▸ HOW TO COMPLETE THIS TASK
Which lines of the data include the string "that"? List them all.

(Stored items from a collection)
▽

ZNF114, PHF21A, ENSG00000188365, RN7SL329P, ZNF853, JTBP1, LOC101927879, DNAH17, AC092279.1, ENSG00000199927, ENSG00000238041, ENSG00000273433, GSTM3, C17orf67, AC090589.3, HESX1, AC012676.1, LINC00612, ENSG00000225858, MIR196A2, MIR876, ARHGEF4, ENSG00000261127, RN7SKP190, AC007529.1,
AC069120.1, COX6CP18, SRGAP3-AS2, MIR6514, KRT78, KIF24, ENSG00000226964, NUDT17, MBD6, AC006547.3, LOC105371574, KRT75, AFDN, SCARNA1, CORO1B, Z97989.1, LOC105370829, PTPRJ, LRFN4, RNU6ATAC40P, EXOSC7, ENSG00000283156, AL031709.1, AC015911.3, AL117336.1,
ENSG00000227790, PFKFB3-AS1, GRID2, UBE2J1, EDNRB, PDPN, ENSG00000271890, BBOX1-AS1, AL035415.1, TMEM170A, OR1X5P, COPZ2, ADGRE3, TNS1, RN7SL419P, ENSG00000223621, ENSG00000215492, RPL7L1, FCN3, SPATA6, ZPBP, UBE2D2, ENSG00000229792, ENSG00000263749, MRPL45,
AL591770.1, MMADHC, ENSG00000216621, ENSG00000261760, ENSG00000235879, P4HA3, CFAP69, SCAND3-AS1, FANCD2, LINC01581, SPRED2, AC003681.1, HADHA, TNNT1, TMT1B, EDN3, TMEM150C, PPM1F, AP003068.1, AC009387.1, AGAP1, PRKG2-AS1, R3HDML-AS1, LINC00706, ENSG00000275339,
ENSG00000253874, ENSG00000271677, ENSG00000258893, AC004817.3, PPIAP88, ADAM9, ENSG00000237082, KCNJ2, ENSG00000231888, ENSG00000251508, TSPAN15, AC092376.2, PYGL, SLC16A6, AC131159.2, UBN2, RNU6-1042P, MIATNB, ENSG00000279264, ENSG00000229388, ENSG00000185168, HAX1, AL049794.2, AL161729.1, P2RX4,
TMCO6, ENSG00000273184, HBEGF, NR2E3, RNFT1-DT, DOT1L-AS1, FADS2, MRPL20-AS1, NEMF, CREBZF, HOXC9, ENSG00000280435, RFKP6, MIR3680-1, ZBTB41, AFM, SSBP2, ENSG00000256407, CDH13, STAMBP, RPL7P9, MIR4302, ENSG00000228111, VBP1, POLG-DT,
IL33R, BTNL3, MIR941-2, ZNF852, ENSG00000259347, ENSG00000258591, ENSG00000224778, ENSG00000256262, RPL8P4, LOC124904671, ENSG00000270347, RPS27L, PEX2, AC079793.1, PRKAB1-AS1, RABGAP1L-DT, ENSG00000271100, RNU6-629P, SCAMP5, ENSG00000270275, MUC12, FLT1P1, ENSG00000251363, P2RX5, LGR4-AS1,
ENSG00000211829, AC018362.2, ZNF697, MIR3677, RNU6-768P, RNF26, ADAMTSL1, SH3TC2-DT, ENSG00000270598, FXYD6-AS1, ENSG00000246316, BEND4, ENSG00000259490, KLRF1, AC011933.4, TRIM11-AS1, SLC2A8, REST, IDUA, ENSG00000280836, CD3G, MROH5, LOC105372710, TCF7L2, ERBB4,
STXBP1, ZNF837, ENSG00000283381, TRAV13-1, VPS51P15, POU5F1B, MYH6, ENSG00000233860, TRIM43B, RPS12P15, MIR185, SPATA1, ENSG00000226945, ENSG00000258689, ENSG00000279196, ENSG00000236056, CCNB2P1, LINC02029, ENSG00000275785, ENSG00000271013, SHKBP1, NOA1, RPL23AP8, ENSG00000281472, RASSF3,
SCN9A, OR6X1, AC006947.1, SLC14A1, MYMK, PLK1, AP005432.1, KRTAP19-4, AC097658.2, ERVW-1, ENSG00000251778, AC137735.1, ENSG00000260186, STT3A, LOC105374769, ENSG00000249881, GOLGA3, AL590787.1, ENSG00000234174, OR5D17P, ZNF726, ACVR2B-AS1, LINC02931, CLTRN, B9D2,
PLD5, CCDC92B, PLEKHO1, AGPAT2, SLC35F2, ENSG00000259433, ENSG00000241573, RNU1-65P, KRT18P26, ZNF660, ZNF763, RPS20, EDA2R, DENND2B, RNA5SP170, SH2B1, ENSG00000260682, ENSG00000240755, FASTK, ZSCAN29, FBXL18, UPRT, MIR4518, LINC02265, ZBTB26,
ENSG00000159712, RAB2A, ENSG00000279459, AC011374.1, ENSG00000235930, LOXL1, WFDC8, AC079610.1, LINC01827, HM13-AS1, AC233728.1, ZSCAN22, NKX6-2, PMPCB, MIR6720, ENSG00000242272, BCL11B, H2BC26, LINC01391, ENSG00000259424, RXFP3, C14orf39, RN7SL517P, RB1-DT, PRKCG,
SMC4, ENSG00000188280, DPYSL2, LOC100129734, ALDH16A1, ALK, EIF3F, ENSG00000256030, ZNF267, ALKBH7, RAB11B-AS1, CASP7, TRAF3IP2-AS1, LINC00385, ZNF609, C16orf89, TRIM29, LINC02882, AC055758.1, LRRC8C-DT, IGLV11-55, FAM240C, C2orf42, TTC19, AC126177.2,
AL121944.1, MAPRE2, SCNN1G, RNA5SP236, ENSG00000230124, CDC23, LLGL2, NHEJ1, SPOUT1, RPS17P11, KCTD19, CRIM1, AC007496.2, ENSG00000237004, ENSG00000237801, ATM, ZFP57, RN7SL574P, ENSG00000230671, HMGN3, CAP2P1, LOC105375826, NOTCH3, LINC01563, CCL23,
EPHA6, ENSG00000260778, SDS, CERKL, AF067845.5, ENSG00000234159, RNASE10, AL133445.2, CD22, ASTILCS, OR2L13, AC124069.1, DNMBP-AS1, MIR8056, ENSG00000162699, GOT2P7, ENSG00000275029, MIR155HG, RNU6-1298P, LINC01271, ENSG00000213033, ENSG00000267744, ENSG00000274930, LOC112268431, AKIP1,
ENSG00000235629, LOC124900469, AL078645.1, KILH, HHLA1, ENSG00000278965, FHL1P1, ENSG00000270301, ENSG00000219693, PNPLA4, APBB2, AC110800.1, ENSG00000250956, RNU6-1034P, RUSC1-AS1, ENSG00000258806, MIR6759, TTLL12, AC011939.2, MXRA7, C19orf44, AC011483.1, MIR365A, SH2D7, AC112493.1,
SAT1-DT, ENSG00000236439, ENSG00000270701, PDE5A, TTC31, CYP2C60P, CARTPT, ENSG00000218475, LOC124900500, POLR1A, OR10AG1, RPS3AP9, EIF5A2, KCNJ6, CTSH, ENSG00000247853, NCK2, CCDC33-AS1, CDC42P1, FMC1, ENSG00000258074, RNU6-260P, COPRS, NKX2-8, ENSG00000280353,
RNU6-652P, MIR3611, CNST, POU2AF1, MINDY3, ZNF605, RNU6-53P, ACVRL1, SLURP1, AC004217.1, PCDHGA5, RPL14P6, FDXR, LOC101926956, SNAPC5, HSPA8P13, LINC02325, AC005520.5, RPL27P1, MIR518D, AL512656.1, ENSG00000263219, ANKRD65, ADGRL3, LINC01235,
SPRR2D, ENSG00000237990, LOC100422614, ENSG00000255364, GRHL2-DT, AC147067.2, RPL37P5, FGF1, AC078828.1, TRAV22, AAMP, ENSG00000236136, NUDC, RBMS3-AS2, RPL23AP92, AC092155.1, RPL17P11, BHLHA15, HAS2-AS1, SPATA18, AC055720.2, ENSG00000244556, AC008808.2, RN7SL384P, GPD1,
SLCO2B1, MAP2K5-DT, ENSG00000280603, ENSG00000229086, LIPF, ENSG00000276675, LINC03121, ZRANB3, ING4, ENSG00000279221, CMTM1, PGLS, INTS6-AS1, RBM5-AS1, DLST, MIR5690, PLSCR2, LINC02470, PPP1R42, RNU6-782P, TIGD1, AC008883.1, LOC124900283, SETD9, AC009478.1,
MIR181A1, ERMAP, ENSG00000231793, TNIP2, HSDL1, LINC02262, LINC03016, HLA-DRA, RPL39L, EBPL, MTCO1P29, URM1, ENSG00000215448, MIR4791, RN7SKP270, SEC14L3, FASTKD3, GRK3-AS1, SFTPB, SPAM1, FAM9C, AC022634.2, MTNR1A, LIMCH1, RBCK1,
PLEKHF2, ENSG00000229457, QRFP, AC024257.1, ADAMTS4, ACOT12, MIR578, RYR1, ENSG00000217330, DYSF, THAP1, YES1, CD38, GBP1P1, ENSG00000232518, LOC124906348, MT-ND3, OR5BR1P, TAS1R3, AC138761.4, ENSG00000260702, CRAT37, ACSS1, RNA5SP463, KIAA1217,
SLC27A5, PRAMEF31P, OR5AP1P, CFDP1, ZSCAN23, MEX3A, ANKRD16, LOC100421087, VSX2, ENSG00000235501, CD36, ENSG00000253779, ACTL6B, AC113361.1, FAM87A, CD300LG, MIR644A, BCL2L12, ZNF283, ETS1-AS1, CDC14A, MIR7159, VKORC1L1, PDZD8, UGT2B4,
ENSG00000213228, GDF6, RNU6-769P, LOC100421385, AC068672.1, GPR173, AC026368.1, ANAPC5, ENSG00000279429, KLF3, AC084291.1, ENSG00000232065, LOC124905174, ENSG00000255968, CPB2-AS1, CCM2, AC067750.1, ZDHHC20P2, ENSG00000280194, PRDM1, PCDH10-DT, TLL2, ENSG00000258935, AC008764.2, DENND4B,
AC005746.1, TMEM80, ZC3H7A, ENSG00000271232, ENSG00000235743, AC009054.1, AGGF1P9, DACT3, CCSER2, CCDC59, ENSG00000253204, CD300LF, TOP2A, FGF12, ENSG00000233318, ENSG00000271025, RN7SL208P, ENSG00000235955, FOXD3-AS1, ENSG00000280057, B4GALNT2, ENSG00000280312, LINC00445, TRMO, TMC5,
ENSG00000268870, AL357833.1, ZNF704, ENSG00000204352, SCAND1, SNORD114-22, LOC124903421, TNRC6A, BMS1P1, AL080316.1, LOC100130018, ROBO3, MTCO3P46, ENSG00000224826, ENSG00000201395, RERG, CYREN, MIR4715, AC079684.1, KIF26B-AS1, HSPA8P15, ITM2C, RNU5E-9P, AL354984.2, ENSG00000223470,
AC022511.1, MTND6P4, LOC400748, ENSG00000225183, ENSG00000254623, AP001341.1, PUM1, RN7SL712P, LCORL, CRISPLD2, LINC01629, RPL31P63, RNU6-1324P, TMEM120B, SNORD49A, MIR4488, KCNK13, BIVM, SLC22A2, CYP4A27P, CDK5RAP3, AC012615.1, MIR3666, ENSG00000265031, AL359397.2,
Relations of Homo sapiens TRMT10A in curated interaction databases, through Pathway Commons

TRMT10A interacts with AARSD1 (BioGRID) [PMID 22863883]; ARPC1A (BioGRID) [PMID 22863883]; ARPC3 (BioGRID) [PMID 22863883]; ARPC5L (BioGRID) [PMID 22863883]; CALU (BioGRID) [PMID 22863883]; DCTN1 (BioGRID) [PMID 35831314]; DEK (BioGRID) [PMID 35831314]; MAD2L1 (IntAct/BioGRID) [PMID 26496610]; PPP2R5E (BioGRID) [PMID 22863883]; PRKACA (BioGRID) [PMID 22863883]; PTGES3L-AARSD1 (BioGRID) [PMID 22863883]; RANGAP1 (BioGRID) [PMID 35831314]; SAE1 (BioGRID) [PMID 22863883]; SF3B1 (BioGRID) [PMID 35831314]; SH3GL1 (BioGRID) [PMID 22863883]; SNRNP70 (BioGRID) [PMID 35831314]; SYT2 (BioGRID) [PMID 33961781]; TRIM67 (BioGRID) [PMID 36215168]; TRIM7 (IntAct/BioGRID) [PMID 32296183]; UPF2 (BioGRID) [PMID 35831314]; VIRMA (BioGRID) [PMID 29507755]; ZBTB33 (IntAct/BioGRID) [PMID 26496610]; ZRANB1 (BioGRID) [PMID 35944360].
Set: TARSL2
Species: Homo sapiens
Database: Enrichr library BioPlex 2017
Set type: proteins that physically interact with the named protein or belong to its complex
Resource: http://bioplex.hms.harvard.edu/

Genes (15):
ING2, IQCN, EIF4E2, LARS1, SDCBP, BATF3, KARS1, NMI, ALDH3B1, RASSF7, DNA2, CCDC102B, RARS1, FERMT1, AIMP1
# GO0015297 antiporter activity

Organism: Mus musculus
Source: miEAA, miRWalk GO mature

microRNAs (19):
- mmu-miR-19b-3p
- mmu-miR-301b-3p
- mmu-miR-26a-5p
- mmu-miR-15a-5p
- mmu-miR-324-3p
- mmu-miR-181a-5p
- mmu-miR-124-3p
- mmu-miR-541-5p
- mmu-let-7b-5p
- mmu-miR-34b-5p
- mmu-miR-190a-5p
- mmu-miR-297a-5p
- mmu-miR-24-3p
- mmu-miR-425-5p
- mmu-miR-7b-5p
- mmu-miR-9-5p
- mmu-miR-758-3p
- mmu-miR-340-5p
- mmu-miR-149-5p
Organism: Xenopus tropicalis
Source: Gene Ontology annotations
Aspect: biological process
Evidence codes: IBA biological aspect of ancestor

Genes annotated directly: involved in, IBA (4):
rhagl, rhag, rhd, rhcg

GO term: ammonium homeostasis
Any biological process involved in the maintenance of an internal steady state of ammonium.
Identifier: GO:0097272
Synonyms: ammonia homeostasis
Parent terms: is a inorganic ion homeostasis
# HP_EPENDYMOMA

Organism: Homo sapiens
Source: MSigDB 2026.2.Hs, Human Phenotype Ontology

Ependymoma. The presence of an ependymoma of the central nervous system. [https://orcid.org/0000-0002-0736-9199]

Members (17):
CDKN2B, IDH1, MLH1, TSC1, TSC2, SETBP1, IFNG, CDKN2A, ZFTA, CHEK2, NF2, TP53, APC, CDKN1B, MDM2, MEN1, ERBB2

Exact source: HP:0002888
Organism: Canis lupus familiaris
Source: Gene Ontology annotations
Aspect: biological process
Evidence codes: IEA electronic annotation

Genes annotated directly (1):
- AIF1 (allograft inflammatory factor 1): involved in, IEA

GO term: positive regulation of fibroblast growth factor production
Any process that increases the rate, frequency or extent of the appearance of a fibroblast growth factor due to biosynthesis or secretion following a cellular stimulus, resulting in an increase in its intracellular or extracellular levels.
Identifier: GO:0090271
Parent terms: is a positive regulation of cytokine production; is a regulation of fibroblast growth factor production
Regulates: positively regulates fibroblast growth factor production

△

▸ WRITTEN ANSWER
Set type: proteins that physically interact with the named protein or belong to its complex
Any process that increases the rate, frequency or extent of the appearance of a fibroblast growth factor due to biosynthesis or secretion following a cellular stimulus, resulting in an increase in its intracellular or extracellular levels.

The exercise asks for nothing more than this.